++++ DATA FOR THE TASK ++++

## beta-Oxidation (module M00087, complete in this genome)
1) Palmitoyl-CoA => trans-Hexadec-2-enoyl-CoA. Palmitoyl-CoA + FAD <=> trans-Hexadec-2-enoyl-CoA + FADH2 (R01279, EC 1.3.8.7, 1.3.8.8, 1.3.99.-). Catalysed by acyl-CoA dehydrogenase: ABLAC_04990, ABLAC_19490, ABLAC_24730, ABLAC_27460; long-chain-acyl-CoA dehydrogenase: ABLAC_04570, ABLAC_12210; acyl-CoA dehydrogenase: ABLAC_11270.
2) trans-Hexadec-2-enoyl-CoA <=> (S)-3-Hydroxyhexadecanoyl-CoA. (S)-3-Hydroxyhexadecanoyl-CoA <=> trans-Hexadec-2-enoyl-CoA + H2O (R04738, EC 4.2.1.17). Catalysed by enoyl-CoA hydratase: ABLAC_21660, ABLAC_22000, ABLAC_36460; 3-hydroxyacyl-CoA dehydrogenase / enoyl-CoA hydratase / 3-hydroxybutyryl-CoA epimerase: ABLAC_06290; 3-hydroxyacyl-CoA dehydrogenase / enoyl-CoA hydratase / 3-hydroxybutyryl-CoA epimerase / enoyl-CoA isomerase: ABLAC_34810.
3) (S)-3-Hydroxyhexadecanoyl-CoA <=> 3-Oxopalmitoyl-CoA. (S)-3-Hydroxyhexadecanoyl-CoA + NAD+ <=> 3-Oxopalmitoyl-CoA + NADH + H+ (R04737, EC 1.1.1.35). Catalysed by 3-hydroxyacyl-CoA dehydrogenase / enoyl-CoA hydratase / 3-hydroxybutyryl-CoA epimerase: ABLAC_06290; 3-hydroxyacyl-CoA dehydrogenase / enoyl-CoA hydratase / 3-hydroxybutyryl-CoA epimerase / enoyl-CoA isomerase: ABLAC_34810.
4) 3-Oxopalmitoyl-CoA <=> Tetradecanoyl-CoA + Acetyl-CoA. Tetradecanoyl-CoA + Acetyl-CoA <=> CoA + 3-Oxopalmitoyl-CoA (R03991, EC 2.3.1.16). Catalysed by acetyl-CoA acyltransferase: ABLAC_34820.
5) Tetradecanoyl-CoA => trans-Tetradec-2-enoyl-CoA. Tetradecanoyl-CoA + FAD <=> trans-Tetradec-2-enoyl-CoA + FADH2 (R03990, EC 1.3.8.7, 1.3.8.8, 1.3.99.-). Catalysed by acyl-CoA dehydrogenase: ABLAC_04990, ABLAC_19490, ABLAC_24730, ABLAC_27460; long-chain-acyl-CoA dehydrogenase: ABLAC_04570, ABLAC_12210; acyl-CoA dehydrogenase: ABLAC_11270.
6) trans-Tetradec-2-enoyl-CoA <=> (S)-3-Hydroxytetradecanoyl-CoA. (S)-3-Hydroxytetradecanoyl-CoA <=> trans-Tetradec-2-enoyl-CoA + H2O (R04740, EC 4.2.1.17). Catalysed by enoyl-CoA hydratase: ABLAC_21660, ABLAC_22000, ABLAC_36460; 3-hydroxyacyl-CoA dehydrogenase / enoyl-CoA hydratase / 3-hydroxybutyryl-CoA epimerase: ABLAC_06290; 3-hydroxyacyl-CoA dehydrogenase / enoyl-CoA hydratase / 3-hydroxybutyryl-CoA epimerase / enoyl-CoA isomerase: ABLAC_34810.
7) (S)-3-Hydroxytetradecanoyl-CoA <=> 3-Oxotetradecanoyl-CoA. (S)-3-Hydroxytetradecanoyl-CoA + NAD+ <=> 3-Oxotetradecanoyl-CoA + NADH (R04739, EC 1.1.1.35). Catalysed by 3-hydroxyacyl-CoA dehydrogenase / enoyl-CoA hydratase / 3-hydroxybutyryl-CoA epimerase: ABLAC_06290; 3-hydroxyacyl-CoA dehydrogenase / enoyl-CoA hydratase / 3-hydroxybutyryl-CoA epimerase / enoyl-CoA isomerase: ABLAC_34810.
8) 3-Oxotetradecanoyl-CoA <=> Lauroyl-CoA + Acetyl-CoA. Lauroyl-CoA + Acetyl-CoA <=> CoA + 3-Oxotetradecanoyl-CoA (R03858, EC 2.3.1.16). Catalysed by acetyl-CoA acyltransferase: ABLAC_34820.
9) Lauroyl-CoA => 2-trans-Dodecenoyl-CoA. Lauroyl-CoA + FAD <=> 2-trans-Dodecenoyl-CoA + FADH2 (R03857, EC 1.3.8.7, 1.3.8.8, 1.3.99.-). Catalysed by acyl-CoA dehydrogenase: ABLAC_04990, ABLAC_19490, ABLAC_24730, ABLAC_27460; long-chain-acyl-CoA dehydrogenase: ABLAC_04570, ABLAC_12210; acyl-CoA dehydrogenase: ABLAC_11270.
10) 2-trans-Dodecenoyl-CoA <=> (S)-3-Hydroxydodecanoyl-CoA. (S)-3-Hydroxydodecanoyl-CoA <=> 2-trans-Dodecenoyl-CoA + H2O (R04170, EC 4.2.1.17). Catalysed by enoyl-CoA hydratase: ABLAC_21660, ABLAC_22000, ABLAC_36460; 3-hydroxyacyl-CoA dehydrogenase / enoyl-CoA hydratase / 3-hydroxybutyryl-CoA epimerase: ABLAC_06290; 3-hydroxyacyl-CoA dehydrogenase / enoyl-CoA hydratase / 3-hydroxybutyryl-CoA epimerase / enoyl-CoA isomerase: ABLAC_34810.
11) (S)-3-Hydroxydodecanoyl-CoA <=> 3-Oxododecanoyl-CoA. (S)-3-Hydroxydodecanoyl-CoA + NAD+ <=> 3-Oxododecanoyl-CoA + NADH + H+ (R04741, EC 1.1.1.35). Catalysed by 3-hydroxyacyl-CoA dehydrogenase / enoyl-CoA hydratase / 3-hydroxybutyryl-CoA epimerase: ABLAC_06290; 3-hydroxyacyl-CoA dehydrogenase / enoyl-CoA hydratase / 3-hydroxybutyryl-CoA epimerase / enoyl-CoA isomerase: ABLAC_34810.
12) 3-Oxododecanoyl-CoA <=> Decanoyl-CoA + Acetyl-CoA. Decanoyl-CoA + Acetyl-CoA <=> CoA + 3-Oxododecanoyl-CoA (R04742, EC 2.3.1.16). Catalysed by acetyl-CoA acyltransferase: ABLAC_34820.
13) Decanoyl-CoA => trans-Dec-2-enoyl-CoA. Decanoyl-CoA + FAD <=> trans-Dec-2-enoyl-CoA + FADH2 (R04754, EC 1.3.8.7, 1.3.8.8, 1.3.99.-). Catalysed by acyl-CoA dehydrogenase: ABLAC_04990, ABLAC_19490, ABLAC_24730, ABLAC_27460; long-chain-acyl-CoA dehydrogenase: ABLAC_04570, ABLAC_12210; acyl-CoA dehydrogenase: ABLAC_11270.
14) trans-Dec-2-enoyl-CoA <=> (S)-Hydroxydecanoyl-CoA. (S)-Hydroxydecanoyl-CoA <=> trans-Dec-2-enoyl-CoA + H2O (R04744, EC 4.2.1.17). Catalysed by enoyl-CoA hydratase: ABLAC_21660, ABLAC_22000, ABLAC_36460; 3-hydroxyacyl-CoA dehydrogenase / enoyl-CoA hydratase / 3-hydroxybutyryl-CoA epimerase: ABLAC_06290; 3-hydroxyacyl-CoA dehydrogenase / enoyl-CoA hydratase / 3-hydroxybutyryl-CoA epimerase / enoyl-CoA isomerase: ABLAC_34810.
15) (S)-Hydroxydecanoyl-CoA <=> 3-Oxodecanoyl-CoA. Reaction R04743. No gene of this genome is placed on this step.
16) 3-Oxodecanoyl-CoA <=> Octanoyl-CoA + Acetyl-CoA. Octanoyl-CoA + Acetyl-CoA <=> CoA + 3-Oxodecanoyl-CoA (R03778, EC 2.3.1.16). Catalysed by acetyl-CoA acyltransferase: ABLAC_34820.
17) Octanoyl-CoA => trans-Oct-2-enoyl-CoA. Octanoyl-CoA + FAD <=> trans-Oct-2-enoyl-CoA + FADH2 (R03777, EC 1.3.8.7, 1.3.8.8, 1.3.99.-). Catalysed by acyl-CoA dehydrogenase: ABLAC_04990, ABLAC_19490, ABLAC_24730, ABLAC_27460; long-chain-acyl-CoA dehydrogenase: ABLAC_04570, ABLAC_12210; acyl-CoA dehydrogenase: ABLAC_11270.
18) trans-Oct-2-enoyl-CoA <=> (S)-3-Hydroxyoctanoyl-CoA. (S)-3-Hydroxyoctanoyl-CoA <=> trans-Oct-2-enoyl-CoA + H2O (R04746, EC 4.2.1.17). Catalysed by enoyl-CoA hydratase: ABLAC_21660, ABLAC_22000, ABLAC_36460; 3-hydroxyacyl-CoA dehydrogenase / enoyl-CoA hydratase / 3-hydroxybutyryl-CoA epimerase: ABLAC_06290; 3-hydroxyacyl-CoA dehydrogenase / enoyl-CoA hydratase / 3-hydroxybutyryl-CoA epimerase / enoyl-CoA isomerase: ABLAC_34810.
19) (S)-3-Hydroxyoctanoyl-CoA <=> 3-Oxooctanoyl-CoA. (S)-3-Hydroxyoctanoyl-CoA + NAD+ <=> 3-Oxooctanoyl-CoA + NADH + H+ (R04745, EC 1.1.1.35). Catalysed by 3-hydroxyacyl-CoA dehydrogenase / enoyl-CoA hydratase / 3-hydroxybutyryl-CoA epimerase: ABLAC_06290; 3-hydroxyacyl-CoA dehydrogenase / enoyl-CoA hydratase / 3-hydroxybutyryl-CoA epimerase / enoyl-CoA isomerase: ABLAC_34810.
20) 3-Oxooctanoyl-CoA <=> Hexanoyl-CoA + Acetyl-CoA. Hexanoyl-CoA + Acetyl-CoA <=> CoA + 3-Oxooctanoyl-CoA (R04747, EC 2.3.1.16). Catalysed by acetyl-CoA acyltransferase: ABLAC_34820.
21) Hexanoyl-CoA => trans-Hex-2-enoyl-CoA. Hexanoyl-CoA + FAD <=> trans-Hex-2-enoyl-CoA + FADH2 (R04751, EC 1.3.8.1, 1.3.8.7, 1.3.8.8, 1.3.99.-). Catalysed by butyryl-CoA dehydrogenase: ABLAC_36470; acyl-CoA dehydrogenase: ABLAC_04990, ABLAC_19490, ABLAC_24730, ABLAC_27460; long-chain-acyl-CoA dehydrogenase: ABLAC_04570, ABLAC_12210; acyl-CoA dehydrogenase: ABLAC_11270.
22) trans-Hex-2-enoyl-CoA <=> (S)-Hydroxyhexanoyl-CoA. (S)-Hydroxyhexanoyl-CoA <=> trans-Hex-2-enoyl-CoA + H2O (R04749, EC 4.2.1.17). Catalysed by enoyl-CoA hydratase: ABLAC_21660, ABLAC_22000, ABLAC_36460; 3-hydroxyacyl-CoA dehydrogenase / enoyl-CoA hydratase / 3-hydroxybutyryl-CoA epimerase: ABLAC_06290; 3-hydroxyacyl-CoA dehydrogenase / enoyl-CoA hydratase / 3-hydroxybutyryl-CoA epimerase / enoyl-CoA isomerase: ABLAC_34810.
23) (S)-Hydroxyhexanoyl-CoA <=> 3-Oxohexanoyl-CoA. (S)-Hydroxyhexanoyl-CoA + NAD+ <=> 3-Oxohexanoyl-CoA + NADH + H+ (R04748, EC 1.1.1.35). Catalysed by 3-hydroxyacyl-CoA dehydrogenase / enoyl-CoA hydratase / 3-hydroxybutyryl-CoA epimerase: ABLAC_06290; 3-hydroxyacyl-CoA dehydrogenase / enoyl-CoA hydratase / 3-hydroxybutyryl-CoA epimerase / enoyl-CoA isomerase: ABLAC_34810.
24) 3-Oxohexanoyl-CoA <=> Butanoyl-CoA + Acetyl-CoA. Acetyl-CoA + Butanoyl-CoA <=> CoA + 3-Oxohexanoyl-CoA (R01177, EC 2.3.1.16, 2.3.1.9). Catalysed by acetyl-CoA C-acetyltransferase: ABLAC_06300, ABLAC_06400, ABLAC_14640, ABLAC_25780; acetyl-CoA acyltransferase: ABLAC_34820.
25) Butanoyl-CoA <=> Crotonoyl-CoA. Butanoyl-CoA + FAD <=> FADH2 + Crotonoyl-CoA (R01175, EC 1.3.8.1, 1.3.8.7, 1.3.99.-). Catalysed by butyryl-CoA dehydrogenase: ABLAC_36470; acyl-CoA dehydrogenase: ABLAC_04990, ABLAC_19490, ABLAC_24730, ABLAC_27460; acyl-CoA dehydrogenase: ABLAC_11270.
26) Crotonoyl-CoA <=> (S)-3-Hydroxybutanoyl-CoA. (S)-3-Hydroxybutanoyl-CoA <=> Crotonoyl-CoA + H2O (R03026, EC 4.2.1.17). Catalysed by enoyl-CoA hydratase: ABLAC_21660, ABLAC_22000, ABLAC_36460; 3-hydroxyacyl-CoA dehydrogenase / enoyl-CoA hydratase / 3-hydroxybutyryl-CoA epimerase: ABLAC_06290; 3-hydroxyacyl-CoA dehydrogenase / enoyl-CoA hydratase / 3-hydroxybutyryl-CoA epimerase / enoyl-CoA isomerase: ABLAC_34810.
27) (S)-3-Hydroxybutanoyl-CoA <=> Acetoacetyl-CoA. (S)-3-Hydroxybutanoyl-CoA + NAD+ <=> Acetoacetyl-CoA + NADH + H+ (R01975, EC 1.1.1.35). Catalysed by 3-hydroxyacyl-CoA dehydrogenase / enoyl-CoA hydratase / 3-hydroxybutyryl-CoA epimerase: ABLAC_06290; 3-hydroxyacyl-CoA dehydrogenase / enoyl-CoA hydratase / 3-hydroxybutyryl-CoA epimerase / enoyl-CoA isomerase: ABLAC_34810.
28) Acetoacetyl-CoA <=> Acetyl-CoA. 2 Acetyl-CoA <=> CoA + Acetoacetyl-CoA (R00238, EC 2.3.1.16, 2.3.1.9). Catalysed by acetyl-CoA C-acetyltransferase: ABLAC_06300, ABLAC_06400, ABLAC_14640, ABLAC_25780; acetyl-CoA acyltransferase: ABLAC_34820.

++++

Only the lines above starting at the one containing "18) trans-Oct-2-enoyl-CoA <=>" and ending at the one containing "20) 3-Oxooctanoyl-CoA <=>", both included, are to be returned, exactly as they read.

▶ [SOLUTION FOR THIS EXERCISE]:
18) trans-Oct-2-enoyl-CoA <=> (S)-3-Hydroxyoctanoyl-CoA. (S)-3-Hydroxyoctanoyl-CoA <=> trans-Oct-2-enoyl-CoA + H2O (R04746, EC 4.2.1.17). Catalysed by enoyl-CoA hydratase: ABLAC_21660, ABLAC_22000, ABLAC_36460; 3-hydroxyacyl-CoA dehydrogenase / enoyl-CoA hydratase / 3-hydroxybutyryl-CoA epimerase: ABLAC_06290; 3-hydroxyacyl-CoA dehydrogenase / enoyl-CoA hydratase / 3-hydroxybutyryl-CoA epimerase / enoyl-CoA isomerase: ABLAC_34810.
19) (S)-3-Hydroxyoctanoyl-CoA <=> 3-Oxooctanoyl-CoA. (S)-3-Hydroxyoctanoyl-CoA + NAD+ <=> 3-Oxooctanoyl-CoA + NADH + H+ (R04745, EC 1.1.1.35). Catalysed by 3-hydroxyacyl-CoA dehydrogenase / enoyl-CoA hydratase / 3-hydroxybutyryl-CoA epimerase: ABLAC_06290; 3-hydroxyacyl-CoA dehydrogenase / enoyl-CoA hydratase / 3-hydroxybutyryl-CoA epimerase / enoyl-CoA isomerase: ABLAC_34810.
20) 3-Oxooctanoyl-CoA <=> Hexanoyl-CoA + Acetyl-CoA. Hexanoyl-CoA + Acetyl-CoA <=> CoA + 3-Oxooctanoyl-CoA (R04747, EC 2.3.1.16). Catalysed by acetyl-CoA acyltransferase: ABLAC_34820.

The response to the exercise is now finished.